On the death of Hans-Ulrich Wehler (1931-2014), German social historian

German historian Hans-Ulrich Wehler (1931-2014) has died on Saturday. His most prominent work is a five-volume work on the social history of Germany ("Deutsche Gesellschaftsgeschichte") in the Early Modern and Modern Era (1700-1990). He was not a historian in the "ivory tower" of academia, but also commented on socio-political issues; over the last couple of years, he had repeatedly criticized the increasing inequality in income and property in Germany and globally.

Wehler at the Leipzig Book Fair, March 2013

Wehler, born in Freudenberg near Siegen in Westphalia on September 11th, 1931, died in Bielefeld last Saturday (July 5th, 2014). He graduated from high school in 1952, attending the same gymnasium as the most prominent West German post-war philosopher, Jürgen Habermas. A student at Cologne, Bonn and at Ohio Unversity at the time of West Germany's post-war "economic miracle" ("Wirtschaftswunder"), he became a lecturer at Cologne at the height of the "1968er" student movement in Germany; after a couple of years there, he took up a full professor chair at West Berlin's (left-wing) Free University in 1970. For most of his career, from 1971 until 1996, he taught at the "reform" University of Bielefeld, with stints in Berne, Switzerland, and in the U.S., at Harvard, Princeton, Stanford and Yale. 

Recently, Wehler had pointed to the increasing inequality as a danger to social peace and to the ongoing social erosion of the basis of a German society, that for the immediate post-war decades rather aptly had been characterized as a rather "levelled middle-class society" ("nivellierte Mittelstandsgesellschaft") by sociologist Helmut Schelsky (who, like Wehler, was one of the pioneers of the newly-founded "reform" university at Bielefeld).

At Bielefeld, Wehler and others developed and taught the method of Critical Social History ("Kritische Sozialgeschichte", "Bielefelder Schule" (Bielefeld School)). Wehler was influenced by Max Weber's theories and saw grand social and economic developments as the motors of history. He always focused on the complexity and totality of modernity.

In 2013, he wrote in Germany's ZEIT weekly newspaper: "It remains an open question, why there is so little resistance against the exorbitant increase in inequality of incomes and property. After all, labour unions have half of the seats on the boards of corporations; but questions of wages and bonuses are mostly decided upon consensually. Are such delicate [i.e. important, PB] questions simply rubber-stamped? For it is not about the enforcement of genuine market forces, as the hegemonic neoclassical school in the U.S., in Britain and in Germany suggests, but about classical decision-making by a few men in a small arena. (...)

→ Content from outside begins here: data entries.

MAGs_co_5657 (ParkinsonLab/ChickenGIT_modeling): fluoroacetate and fluorothreonine biosynthesis
Organism: an organism or community that the file does not name
11 reactions and 2 genes.

reaction | equation | compartment | EC | gene rule | PMID
rxn01138_c0: Adenosine:phosphate alpha-D-ribosyltransferase | Phosphate + Adenosine <=> Ribose 1-phosphate + Adenine | cytosol | 2.4.2.1 | MAGs_co_5657_fna2_96657_97361 | -
rxn01859_c0: Deoxyadenosine:orthophosphate ribosyltransferase | Phosphate + Deoxyadenosine <=> Adenine + deoxyribose-1-phosphate | cytosol | 2.4.2.1 | MAGs_co_5657_fna2_96657_97361 | -
rxn01446_c0: Deoxyguanosine:orthophosphate ribosyltransferase | Phosphate + Deoxyguanosine <=> deoxyribose-1-phosphate + Guanine | cytosol | 2.4.2.2, 2.4.2.4 | MAGs_co_5657_fna2_96657_97361 or MAGs_co_5657_fna2_97388_98683 | -
rxn01548_c0: guanosine:phosphate alpha-D-ribosyltransferase | Phosphate + Guanosine <=> Ribose 1-phosphate + Guanine | cytosol | 2.4.2.1 | MAGs_co_5657_fna2_96657_97361 | -
rxn01358_c0: inosine:phosphate alpha-D-ribosyltransferase | Phosphate + Inosine <=> Ribose 1-phosphate + HYXN | cytosol | 2.4.2.1 | MAGs_co_5657_fna2_96657_97361 | -
rxn01985_c0: Deoxyinosine:orthophosphate ribosyltransferase | Phosphate + Deoxyinosine <=> deoxyribose-1-phosphate + HYXN | cytosol | 2.4.2.2, 2.4.2.4 | MAGs_co_5657_fna2_96657_97361 or MAGs_co_5657_fna2_97388_98683 | -
rxn01799_c0: deoxyuridine:orthophosphate 2-deoxy-D-ribosyltransferase | Phosphate + Deoxyuridine <=> Uracil + deoxyribose-1-phosphate | cytosol | 2.4.2.2, 2.4.2.4 | MAGs_co_5657_fna2_96657_97361 or MAGs_co_5657_fna2_97388_98683 | -
rxn01684_c0: purine-nucleoside:phosphate ribosyltransferase | Phosphate + Nebularine <=> Ribose 1-phosphate + Purine | cytosol | 2.4.2.1 | MAGs_co_5657_fna2_96657_97361 | -
rxn01646_c0: N-Ribosylnicotinamide:orthophosphate ribosyltransferase | Phosphate + N-Ribosylnicotinamide => H+ + Ribose 1-phosphate + Nicotinamide | cytosol | 2.4.2.1 | MAGs_co_5657_fna2_96657_97361 | -
rxn01647_c0: Nicotinate D-ribonucleoside:orthophosphate ribosyltransferase | Phosphate + Nicotinate D-ribonucleoside => H+ + Ribose 1-phosphate + Niacin | cytosol | 2.4.2.1 | MAGs_co_5657_fna2_96657_97361 | -
rxn01649_c0: Xanthosine:orthophosphate ribosyltransferase | Phosphate + Xanthosine => Ribose 1-phosphate + XAN | cytosol | 2.4.2.1 | MAGs_co_5657_fna2_96657_97361 | -

Genes: MAGs_co_5657_fna2_96657_97361, MAGs_co_5657_fna2_97388_98683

The blatant inequality of income and property is indisputably dangerous, despite the domestic tranquility. For it had always been the basis of legitimacy of the Federal Republic of Germany, that the social product of our economy should be distributed more or less equally. That had been the big achievement of a pragmatic cooperation between corporations and labour unions. But nowadays, the blatant differences can't be legitimated any more, even more so because the middle class and the lower class are suffering from a stagnation of their real income. Political pressure, leading to adequate reforms, is necessary. The overcoming of this inequality is vital, Germany's often-praised ability to reform is at stake here."